WHAT IS EXPECTED: Of the material below, the lines to be retyped are those from the line containing "Organism: Vulcanisaeta moutnovskia" through the line containing "(1) D-Erythrose 4-phosphate", inclusive; reproduce them exactly.

-- Opening Marker --

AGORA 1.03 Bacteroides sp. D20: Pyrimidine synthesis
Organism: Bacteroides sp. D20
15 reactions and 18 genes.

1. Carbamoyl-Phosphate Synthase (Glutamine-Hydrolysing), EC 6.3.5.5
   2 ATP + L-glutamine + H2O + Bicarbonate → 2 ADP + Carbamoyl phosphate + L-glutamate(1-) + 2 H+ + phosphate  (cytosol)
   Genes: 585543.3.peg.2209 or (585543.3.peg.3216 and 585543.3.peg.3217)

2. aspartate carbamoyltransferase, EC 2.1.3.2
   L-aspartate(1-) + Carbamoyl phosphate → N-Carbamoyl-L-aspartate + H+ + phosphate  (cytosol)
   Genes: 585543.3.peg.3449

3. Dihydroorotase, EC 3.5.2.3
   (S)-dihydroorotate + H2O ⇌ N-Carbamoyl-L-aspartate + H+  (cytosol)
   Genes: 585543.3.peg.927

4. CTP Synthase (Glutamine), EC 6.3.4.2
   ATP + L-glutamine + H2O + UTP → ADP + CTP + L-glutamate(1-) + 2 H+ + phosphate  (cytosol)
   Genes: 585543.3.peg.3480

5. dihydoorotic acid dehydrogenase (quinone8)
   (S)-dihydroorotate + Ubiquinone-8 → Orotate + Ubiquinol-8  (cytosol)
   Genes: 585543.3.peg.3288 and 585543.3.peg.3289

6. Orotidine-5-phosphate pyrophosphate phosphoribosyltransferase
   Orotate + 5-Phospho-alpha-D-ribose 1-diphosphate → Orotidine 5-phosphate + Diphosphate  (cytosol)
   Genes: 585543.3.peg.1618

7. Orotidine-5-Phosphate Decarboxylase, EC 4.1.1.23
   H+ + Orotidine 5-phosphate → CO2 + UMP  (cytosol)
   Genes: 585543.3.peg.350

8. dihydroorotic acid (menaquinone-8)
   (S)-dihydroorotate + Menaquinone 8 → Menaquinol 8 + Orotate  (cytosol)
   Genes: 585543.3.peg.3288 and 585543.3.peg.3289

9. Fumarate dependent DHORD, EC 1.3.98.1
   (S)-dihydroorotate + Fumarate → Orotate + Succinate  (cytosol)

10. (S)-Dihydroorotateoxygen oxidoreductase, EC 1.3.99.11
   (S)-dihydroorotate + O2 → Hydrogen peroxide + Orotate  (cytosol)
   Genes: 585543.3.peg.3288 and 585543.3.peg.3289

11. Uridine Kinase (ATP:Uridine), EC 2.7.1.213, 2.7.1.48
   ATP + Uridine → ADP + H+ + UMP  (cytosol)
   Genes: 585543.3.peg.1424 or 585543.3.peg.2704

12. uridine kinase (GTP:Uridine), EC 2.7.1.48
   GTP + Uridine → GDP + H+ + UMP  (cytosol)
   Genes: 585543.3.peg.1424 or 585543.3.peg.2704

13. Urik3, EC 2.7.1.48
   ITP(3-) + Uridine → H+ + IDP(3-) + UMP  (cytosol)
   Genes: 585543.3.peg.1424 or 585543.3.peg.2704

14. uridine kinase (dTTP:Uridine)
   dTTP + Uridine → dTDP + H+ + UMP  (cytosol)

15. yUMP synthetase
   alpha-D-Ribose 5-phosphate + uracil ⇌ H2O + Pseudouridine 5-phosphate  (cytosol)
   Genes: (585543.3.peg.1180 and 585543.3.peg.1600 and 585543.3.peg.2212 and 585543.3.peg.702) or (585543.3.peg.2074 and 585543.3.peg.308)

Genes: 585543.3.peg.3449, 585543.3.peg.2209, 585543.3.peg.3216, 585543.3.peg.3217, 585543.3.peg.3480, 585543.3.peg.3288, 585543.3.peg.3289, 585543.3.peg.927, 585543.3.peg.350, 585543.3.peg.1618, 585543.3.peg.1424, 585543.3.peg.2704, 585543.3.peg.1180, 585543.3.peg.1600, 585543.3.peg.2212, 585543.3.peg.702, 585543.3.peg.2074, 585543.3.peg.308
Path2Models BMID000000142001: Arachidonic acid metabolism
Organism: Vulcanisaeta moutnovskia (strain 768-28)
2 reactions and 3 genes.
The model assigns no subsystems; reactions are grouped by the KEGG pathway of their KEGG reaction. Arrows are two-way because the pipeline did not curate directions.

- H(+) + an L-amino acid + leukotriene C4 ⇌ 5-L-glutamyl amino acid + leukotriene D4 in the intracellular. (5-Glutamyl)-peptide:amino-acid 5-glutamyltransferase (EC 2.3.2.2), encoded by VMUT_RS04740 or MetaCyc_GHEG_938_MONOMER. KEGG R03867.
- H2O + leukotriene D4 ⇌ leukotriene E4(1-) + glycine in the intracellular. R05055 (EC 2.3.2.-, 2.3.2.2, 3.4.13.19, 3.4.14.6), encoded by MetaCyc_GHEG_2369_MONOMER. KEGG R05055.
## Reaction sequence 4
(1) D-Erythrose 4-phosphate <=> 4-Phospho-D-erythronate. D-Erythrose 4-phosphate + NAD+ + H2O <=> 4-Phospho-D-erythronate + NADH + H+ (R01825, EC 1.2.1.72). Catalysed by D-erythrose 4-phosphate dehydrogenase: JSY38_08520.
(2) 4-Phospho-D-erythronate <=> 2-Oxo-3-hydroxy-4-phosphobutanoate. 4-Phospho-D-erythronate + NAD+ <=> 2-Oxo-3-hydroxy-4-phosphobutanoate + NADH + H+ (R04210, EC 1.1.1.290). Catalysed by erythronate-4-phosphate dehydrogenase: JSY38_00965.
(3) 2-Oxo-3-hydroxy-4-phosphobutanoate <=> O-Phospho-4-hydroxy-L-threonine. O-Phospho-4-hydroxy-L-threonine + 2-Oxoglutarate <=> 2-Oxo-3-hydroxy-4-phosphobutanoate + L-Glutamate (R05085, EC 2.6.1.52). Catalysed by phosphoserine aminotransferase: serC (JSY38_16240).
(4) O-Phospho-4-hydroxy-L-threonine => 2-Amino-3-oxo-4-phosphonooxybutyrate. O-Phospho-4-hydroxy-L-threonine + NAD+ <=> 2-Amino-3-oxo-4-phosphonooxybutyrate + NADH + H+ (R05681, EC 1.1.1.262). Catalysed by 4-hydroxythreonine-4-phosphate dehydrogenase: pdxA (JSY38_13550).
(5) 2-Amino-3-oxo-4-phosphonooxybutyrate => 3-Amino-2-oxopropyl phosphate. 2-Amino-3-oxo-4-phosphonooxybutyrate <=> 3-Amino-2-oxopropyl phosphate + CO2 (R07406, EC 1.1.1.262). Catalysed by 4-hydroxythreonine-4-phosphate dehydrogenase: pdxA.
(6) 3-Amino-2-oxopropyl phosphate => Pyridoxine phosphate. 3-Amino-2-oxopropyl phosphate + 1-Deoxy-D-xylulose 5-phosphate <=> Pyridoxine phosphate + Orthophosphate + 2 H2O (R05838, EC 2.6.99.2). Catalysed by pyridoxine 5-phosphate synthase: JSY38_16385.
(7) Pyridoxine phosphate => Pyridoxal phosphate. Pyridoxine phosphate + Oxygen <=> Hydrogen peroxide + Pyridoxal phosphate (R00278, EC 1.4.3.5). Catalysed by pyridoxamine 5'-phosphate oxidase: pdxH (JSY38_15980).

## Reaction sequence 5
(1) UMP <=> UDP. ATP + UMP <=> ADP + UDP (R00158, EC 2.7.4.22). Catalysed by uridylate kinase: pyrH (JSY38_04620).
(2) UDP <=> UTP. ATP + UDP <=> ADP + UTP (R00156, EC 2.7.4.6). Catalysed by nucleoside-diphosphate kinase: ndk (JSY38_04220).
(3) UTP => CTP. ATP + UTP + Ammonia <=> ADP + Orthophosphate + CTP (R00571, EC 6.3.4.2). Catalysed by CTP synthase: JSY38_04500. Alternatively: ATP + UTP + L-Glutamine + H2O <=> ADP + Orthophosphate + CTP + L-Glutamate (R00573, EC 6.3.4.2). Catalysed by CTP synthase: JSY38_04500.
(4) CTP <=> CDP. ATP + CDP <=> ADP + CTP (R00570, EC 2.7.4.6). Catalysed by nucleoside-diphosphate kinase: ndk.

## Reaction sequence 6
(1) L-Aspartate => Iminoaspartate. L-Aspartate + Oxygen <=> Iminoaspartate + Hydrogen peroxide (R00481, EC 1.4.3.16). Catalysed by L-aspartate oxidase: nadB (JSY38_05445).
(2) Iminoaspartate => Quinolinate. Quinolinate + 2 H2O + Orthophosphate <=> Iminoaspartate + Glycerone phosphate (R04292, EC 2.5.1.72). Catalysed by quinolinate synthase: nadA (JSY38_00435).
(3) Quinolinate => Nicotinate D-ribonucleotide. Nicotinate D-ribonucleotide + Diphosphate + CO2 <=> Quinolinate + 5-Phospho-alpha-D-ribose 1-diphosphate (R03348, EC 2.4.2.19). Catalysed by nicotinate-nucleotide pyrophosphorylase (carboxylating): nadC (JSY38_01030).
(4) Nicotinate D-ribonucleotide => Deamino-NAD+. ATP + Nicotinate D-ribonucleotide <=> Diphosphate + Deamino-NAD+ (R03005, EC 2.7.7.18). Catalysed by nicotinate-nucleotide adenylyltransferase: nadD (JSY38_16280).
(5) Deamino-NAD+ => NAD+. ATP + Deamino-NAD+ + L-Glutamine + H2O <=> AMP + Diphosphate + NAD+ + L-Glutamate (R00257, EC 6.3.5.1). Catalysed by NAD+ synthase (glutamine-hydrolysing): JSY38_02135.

-- Closing Marker --

ANSWER SECTION:
Organism: Vulcanisaeta moutnovskia (strain 768-28)
2 reactions and 3 genes.
The model assigns no subsystems; reactions are grouped by the KEGG pathway of their KEGG reaction. Arrows are two-way because the pipeline did not curate directions.

- H(+) + an L-amino acid + leukotriene C4 ⇌ 5-L-glutamyl amino acid + leukotriene D4 in the intracellular. (5-Glutamyl)-peptide:amino-acid 5-glutamyltransferase (EC 2.3.2.2), encoded by VMUT_RS04740 or MetaCyc_GHEG_938_MONOMER. KEGG R03867.
- H2O + leukotriene D4 ⇌ leukotriene E4(1-) + glycine in the intracellular. R05055 (EC 2.3.2.-, 2.3.2.2, 3.4.13.19, 3.4.14.6), encoded by MetaCyc_GHEG_2369_MONOMER. KEGG R05055.
## Reaction sequence 4
(1) D-Erythrose 4-phosphate <=> 4-Phospho-D-erythronate. D-Erythrose 4-phosphate + NAD+ + H2O <=> 4-Phospho-D-erythronate + NADH + H+ (R01825, EC 1.2.1.72). Catalysed by D-erythrose 4-phosphate dehydrogenase: JSY38_08520.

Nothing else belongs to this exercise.